**TASK REQUIREMENTS**
All lines up to and including the one that contains "1. Pantothenate =>" are to be transcribed exactly, starting from the first line of the records.

**INFORMATION PROVIDED**

+ + + + + + +

Pathway: Pantothenate and CoA biosynthesis - Mucilaginibacter ginsenosidivorans
KEGG pathway mgin00770
Organism: Mucilaginibacter ginsenosidivorans (Prokaryotes > Bacteria > Bacteroidota > Mucilaginibacter)
Class: Metabolism > Metabolism of cofactors and vitamins

Coenzyme A biosynthesis, pantothenate => CoA (module M00120, complete in this genome)
1. Pantothenate => D-4'-Phosphopantothenate. ATP + Pantothenate <=> ADP + D-4'-Phosphopantothenate (R03018, EC 2.7.1.33). Catalysed by type III pantothenate kinase: FRZ54_00490.
2. D-4'-Phosphopantothenate => (R)-4'-Phosphopantothenoyl-L-cysteine. CTP + D-4'-Phosphopantothenate + L-Cysteine <=> CMP + Diphosphate + (R)-4'-Phosphopantothenoyl-L-cysteine (R04231, EC 6.3.2.5). Catalysed by phosphopantothenoylcysteine decarboxylase / phosphopantothenate---cysteine ligase: coaBC (FRZ54_09510), FRZ54_16160.
3. (R)-4'-Phosphopantothenoyl-L-cysteine => Pantetheine 4'-phosphate. (R)-4'-Phosphopantothenoyl-L-cysteine <=> Pantetheine 4'-phosphate + CO2 (R03269, EC 4.1.1.36). Catalysed by phosphopantothenoylcysteine decarboxylase / phosphopantothenate---cysteine ligase: coaBC, FRZ54_16160.
4. Pantetheine 4'-phosphate <=> Dephospho-CoA. ATP + Pantetheine 4'-phosphate <=> Diphosphate + Dephospho-CoA (R03035, EC 2.7.7.3). Catalysed by pantetheine-phosphate adenylyltransferase: coaD (FRZ54_19820).
5. Dephospho-CoA => CoA. ATP + Dephospho-CoA <=> ADP + CoA (R00130, EC 2.7.1.24). Catalysed by dephospho-CoA kinase: FRZ54_20695.

Pantothenate biosynthesis, valine/L-aspartate => pantothenate (module M00119, partly present)
1. L-Valine <=> 3-Methyl-2-oxobutanoic acid. L-Valine + 2-Oxoglutarate <=> 3-Methyl-2-oxobutanoic acid + L-Glutamate (R01214, EC 2.6.1.42). Catalysed by branched-chain amino acid aminotransferase: FRZ54_00155, FRZ54_21205.
2. 3-Methyl-2-oxobutanoic acid => 2-Dehydropantoate. 5,10-Methylenetetrahydrofolate + 3-Methyl-2-oxobutanoic acid + H2O <=> Tetrahydrofolate + 2-Dehydropantoate (R01226, EC 2.1.2.11). Catalysed by 3-methyl-2-oxobutanoate hydroxymethyltransferase: panB (FRZ54_22800).
3. 2-Dehydropantoate <=> (R)-Pantoate. Reaction R02472. No gene of this genome is placed on this step.
4. New starting compound: L-Aspartate => beta-Alanine. L-Aspartate <=> beta-Alanine + CO2 (R00489, EC 4.1.1.11). Catalysed by aspartate 1-decarboxylase: FRZ54_02590.
5. (R)-Pantoate + beta-Alanine => Pantothenate. ATP + (R)-Pantoate + beta-Alanine <=> AMP + Diphosphate + Pantothenate (R02473, EC 6.3.2.1). Catalysed by pantoate--beta-alanine ligase: FRZ54_02595.

Further reactions
CoA + Apo-[acyl-carrier protein] => Acyl-carrier protein + Adenosine 3',5'-bisphosphate. CoA + Apo-[acyl-carrier protein] <=> Adenosine 3',5'-bisphosphate + Acyl-carrier protein (R01625, EC 2.7.8.7). Catalysed by holo-[acyl-carrier protein] synthase: acpS (FRZ54_06305).
Pyruvate => (S)-2-Acetolactate. (S)-2-Acetolactate + CO2 <=> 2 Pyruvate (R00226, EC 2.2.1.6). Catalysed by acetolactate synthase I/II/III large subunit: ilvB (FRZ54_10825); acetolactate synthase I/III small subunit: ilvN (FRZ54_10820).
(S)-2-Acetolactate => (R)-2,3-Dihydroxy-3-methylbutanoate. (R)-2,3-Dihydroxy-3-methylbutanoate + NADP+ <=> (S)-2-Acetolactate + NADPH + H+ (R04439, EC 1.1.1.86). Catalysed by ketol-acid reductoisomerase: ilvC (FRZ54_10810).
(R)-2,3-Dihydroxy-3-methylbutanoate => 3-Methyl-2-oxobutanoic acid. (R)-2,3-Dihydroxy-3-methylbutanoate <=> 3-Methyl-2-oxobutanoic acid + H2O (R04441, EC 4.2.1.9). Catalysed by dihydroxy-acid dehydratase: ilvD (FRZ54_10830).
Pantetheine => Pantetheine 4'-phosphate. ATP + Pantetheine <=> ADP + Pantetheine 4'-phosphate (R02971, EC 2.7.1.33). Catalysed by type III pantothenate kinase: FRZ54_00490.
N-((R)-Pantothenoyl)-L-cysteine => (R)-4'-Phosphopantothenoyl-L-cysteine. ATP + N-((R)-Pantothenoyl)-L-cysteine <=> ADP + (R)-4'-Phosphopantothenoyl-L-cysteine (R04391, EC 2.7.1.33). Catalysed by type III pantothenate kinase: FRZ54_00490.

Modules complete in this genome
Valine/isoleucine biosynthesis, pyruvate => valine / 2-oxobutanoate => isoleucine (M00019)
Coenzyme A biosynthesis, pantothenate => CoA (M00120)
# Oxytocin signaling pathway - Phascolarctos cinereus (koala)
KEGG pathway pcw04921
Organism: Phascolarctos cinereus (koala) (Eukaryotes > Animals > Mammals > other Metatheria)
Class: Organismal Systems > Endocrine system

Oxytocin (OT) is a nonapeptide synthesized by the magno-cellular neurons located in the supraoptic (SON) and paraventricular (PVN) nuclei of the hypothalamus. It exerts a wide variety of central and peripheral effects. However, its best-known and most well-established roles are stimulation of uterine contractions during parturition and milk release during lactation. Oxytocin also influences cardiovascular regulation and various social behaviors. The actions of OT are all mediated by one type of OT receptor (OTR). This is a transmembrane receptor belonging to the G-protein-coupled receptor superfamily. The main signaling pathway is the Gq/PLC/Ins3 pathway, but the MAPK and the RhoA/Rho kinase pathways are also activated, contributing to increased prostaglandin production and direct contractile effect on myometrial cells. In the cardiovascular system, OTR is associated with the ANP-cGMP and NO-cGMP pathways, which reduce the force and rate of contraction and increase vasodilatation.

## Interactions and regulation (reference wiring, genes placed by orthology)
* MAP2K5 activates MAPK7 by phosphorylation.
* MAPK7 induces expression of PTGS2, MEF2C, JUN, CCND1, FOS and ELK1.
* OXT/110221109 [OXT] activates OXTR.
* OXTR activates GNAQ, GNAS, GNAI1 group (GNAI1, GNAI2, GNAI3, GNAO1) and CACNA1C group (CACNA1C, CACNA1D, CACNA1F, CACNA1S, CACNB1, CACNB2, CACNB3, CACNB4, CACNA2D1, CACNA2D2, CACNA2D3, CACNA2D4, CACNG1, CACNG2, CACNG3, CACNG4, CACNG6, CACNG7, CACNG8).
* OXTR indirectly activates RHOA/110209670 [RHOA].
* GNAQ activates HRAS group (HRAS, KRAS, NRAS, 110202309 [NRAS], 110203410 [NRAS], 110203411 [NRAS]) and PLCB3 group (PLCB3, PLCB1, PLCB4, PLCB2).
* GNAQ inhibits KCNJ2/KCNJ14/110223210 [KCNJ12_18].
* HRAS group activates RAF1.
* RAF1 activates MAP2K1/MAP2K2 by phosphorylation.
* MAP2K1/MAP2K2 activates MAPK1/MAPK3 by phosphorylation.
* MAPK1/MAPK3 activates PLA2G4A group (PLA2G4A, PLA2G4C, PLA2G4D, PLA2G4B, PLA2G4F, PLA2G4E) by phosphorylation.
* MAPK1/MAPK3 induces expression of PTGS2, MEF2C, JUN, CCND1, FOS and ELK1.
* PLA2G4A group activates Arachidonate.
* PLCB3 group activates Diacylglycerol and D-myo-Inositol 1,4,5-trisphosphate.
* D-myo-Inositol 1,4,5-trisphosphate activates ITPR1/ITPR2/ITPR3.
* Diacylglycerol activates PRKCA/PRKCB/PRKCG.
* PRKCA/PRKCB/PRKCG activates CD38 and EEF2K.
* PRKCA/PRKCB/PRKCG activates RAF1 by phosphorylation.
* CD38 activates Cyclic ADP-ribose.
* Cyclic ADP-ribose activates TRPM2 and RYR1/RYR2/RYR3.
* EEF2K inhibits EEF2 by phosphorylation.
* RHOA/110209670 [RHOA] activates ROCK1/ROCK2.
* ROCK1/ROCK2 inhibits PPP1CA group (PPP1CA, PPP1CC, PPP1CB, PPP1R12A, PPP1R12B, PPP1R12C) by phosphorylation.
* PPP1CA group activates MYL6B group (MYL6B, MYL6, MYL9, LOC110197542) by dephosphorylation.
* GNAI1 group activates KCNJ3 group (KCNJ3, KCNJ6, KCNJ9, KCNJ5).
* GNAI1 group inhibits ADCY1 group (ADCY1, ADCY2, ADCY3, ADCY4, ADCY5, ADCY6, ADCY7, ADCY8, ADCY9).
* GNAI1 group indirectly activates PLCB3 group, PIK3CG/PIK3R5 and SRC.
* ADCY1 group activates 3',5'-Cyclic AMP.
* 3',5'-Cyclic AMP activates PRKACB/PRKACA/110199822 [PKA].
* PIK3CG/PIK3R5 indirectly activates EGFR.
* EGFR indirectly activates MAPK1/MAPK3.
* MAPK1/MAPK3 induces expression of CDKN1A.
* PLCB3 group indirectly activates EGFR.
* SRC indirectly activates EGFR.
* GNAS activates ADCY1 group.
* Calcium cation activates PRKCA/PRKCB/PRKCG and CALML6 group (CALML6, CALM3, CALML4, CALM1, CALM2, 110199039 [CALM]).
* CALML6 group activates PPP3CC group (PPP3CC, PPP3CA, PPP3CB, PPP3R1), CAMKK2, CAMK1 group (CAMK1, CAMK1D, CAMK1G, CAMK2A, CAMK2B, CAMK2D, CAMK2G, CAMK4) and MYLK4/MYLK3/MYLK.
* PPP3CC group activates NFATC1 group (NFATC1, NFATC2, NFATC3, NFATC4) by dephosphorylation.
* NFATC1 group induces expression of PTGS2, RGS2 and RCAN1.
* CAMK1 group activates NOS3.
* NOS3 activates Nitric oxide.
* Nitric oxide activates GUCY1A1 group (GUCY1A1, GUCY1A2, GUCY1B1, 110196646 [GUCY1B]).
* GUCY1A1 group activates 3',5'-Cyclic GMP.
* CAMKK2 activates PRKAA2 group (PRKAA2, PRKAA1, PRKAB2, PRKAB1, PRKAG1, PRKAG3, PRKAG2).
* MYLK4/MYLK3/MYLK activates MYL6B group by phosphorylation.
* NPPA activates NPR1/NPR2/110200851 [NPR2].
* NPR1/NPR2/110200851 [NPR2] activates 3',5'-Cyclic GMP.
* ACTG1 group (ACTG1, ACTB, 110205635 [ACTB_G1], 110214034 [ACTB_G1]) binds MYL6B group.
Chlorocyclohexane and chlorobenzene degradation - Aphanizomenon flos-aquae
KEGG pathway aflo00361
Organism: Aphanizomenon flos-aquae (Prokaryotes > Bacteria > Cyanobacteriota > Aphanizomenon)
Only part of this genome's gene assignments is listed here.
Class: Metabolism > Xenobiotics biodegradation and metabolism

Reactions
* 2,5-Dichloro-carboxymethylenebut-2-en-4-olide => 2,5-Dichloro-4-oxohex-2-enedioate. 2,5-Dichloro-carboxymethylenebut-2-en-4-olide + H2O <=> 2,5-Dichloro-4-oxohex-2-enedioate (R06835, EC 3.1.1.45). Catalysed by carboxymethylenebutenolidase: HEQ12_19680.
* cis-2-Chloro-4-carboxymethylenebut-2-en-1,4-olide => 2-Chloromaleylacetate. cis-2-Chloro-4-carboxymethylenebut-2-en-1,4-olide + H2O <=> 2-Chloromaleylacetate (R05511, EC 3.1.1.45). Catalysed by carboxymethylenebutenolidase: HEQ12_19680.
* trans-4-Carboxymethylenebut-2-en-4-olide => 2-Maleylacetate. trans-4-Carboxymethylenebut-2-en-4-olide + H2O <=> 2-Maleylacetate (R06838, EC 3.1.1.45). Catalysed by carboxymethylenebutenolidase: HEQ12_19680.
* cis-4-Carboxymethylenebut-2-en-4-olide => 2-Maleylacetate. cis-4-Carboxymethylenebut-2-en-4-olide + H2O <=> 2-Maleylacetate (R03893, EC 3.1.1.45). Catalysed by carboxymethylenebutenolidase: HEQ12_19680.
* Protoanemonin => cis-Acetylacrylate. Protoanemonin + H2O <=> cis-Acetylacrylate (R05510, EC 3.1.1.45). Catalysed by carboxymethylenebutenolidase: HEQ12_19680.
* 2,3,5-Trichlorodienelactone => 2,3,5-Trichloromaleylacetate. 2,3,5-Trichlorodienelactone + H2O <=> 2,3,5-Trichloromaleylacetate (R09136, EC 3.1.1.45). Catalysed by carboxymethylenebutenolidase: HEQ12_19680.
Organism: Escherichia coli (strain SE11)
Category: Metabolite Pathway / Metabolic
Propagated by homology from SMP0246328

Summary:
Benzoate, an environmental pollutant, is utilized by bacteria such as Aromatoleum aromaticum to yield energy and carbon. While the precise transport mechanisms remain under research, it is proposed that benzoate is transported across the cell membrane passively or actively via transport proteins such as permeases and porins. Benzoate is then converted to benzoyl-CoA by benzoate-CoA ligase. Benzoyl-CoA then undergoes further degradation, catalyzed by enzymes like benzoyl-CoA reductase, leading to the formation of intermediate cyclohexane compounds which are ultimately converted into central metabolites that can enter the citrate cycle for further energy generation

Proteins:
Transport protein; Acetyl-coenzyme A synthetase; Carnitinyl-CoA dehydratase; Fatty acid oxidation complex subunit alpha; 3-hydroxybutyryl-CoA dehydrogenase

Genes in the diagram:
ECSE_0378, acs, ECSE_4610, caiD, ECSE_2360, menB, fadJ, ECSE_3101, caiA, ECSE_1480, ECSE_1482

Compounds and other labels in the diagram:
3-Hydroxypimelyl-CoA; 3-Oxoadipyl-CoA; 3-Oxopimelyl-CoA; 6-Oxocyclohex-1-ene-1-carboxyl-CoA; Acetoacetyl-CoA; Acetyl-CoA; Adenosine diphosphate; Adenosine monophosphate; Adenosine triphosphate; Benzoyl-CoA; Carbon dioxide; Coenzyme A; Crotonoyl-CoA; diphosphate; FAD; Glutaryl-CoA; Hydrogen Ion; NAD; NADH; NADP; NADPH; Oxidized ferredoxin; Phosphate; Reduced ferredoxin; Water

Pathway: Benzoate degradation I (SMP0525349)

+ + + + + + +

**SOLUTION BELOW**
Pathway: Pantothenate and CoA biosynthesis - Mucilaginibacter ginsenosidivorans
KEGG pathway mgin00770
Organism: Mucilaginibacter ginsenosidivorans (Prokaryotes > Bacteria > Bacteroidota > Mucilaginibacter)
Class: Metabolism > Metabolism of cofactors and vitamins

Coenzyme A biosynthesis, pantothenate => CoA (module M00120, complete in this genome)
1. Pantothenate => D-4'-Phosphopantothenate. ATP + Pantothenate <=> ADP + D-4'-Phosphopantothenate (R03018, EC 2.7.1.33). Catalysed by type III pantothenate kinase: FRZ54_00490.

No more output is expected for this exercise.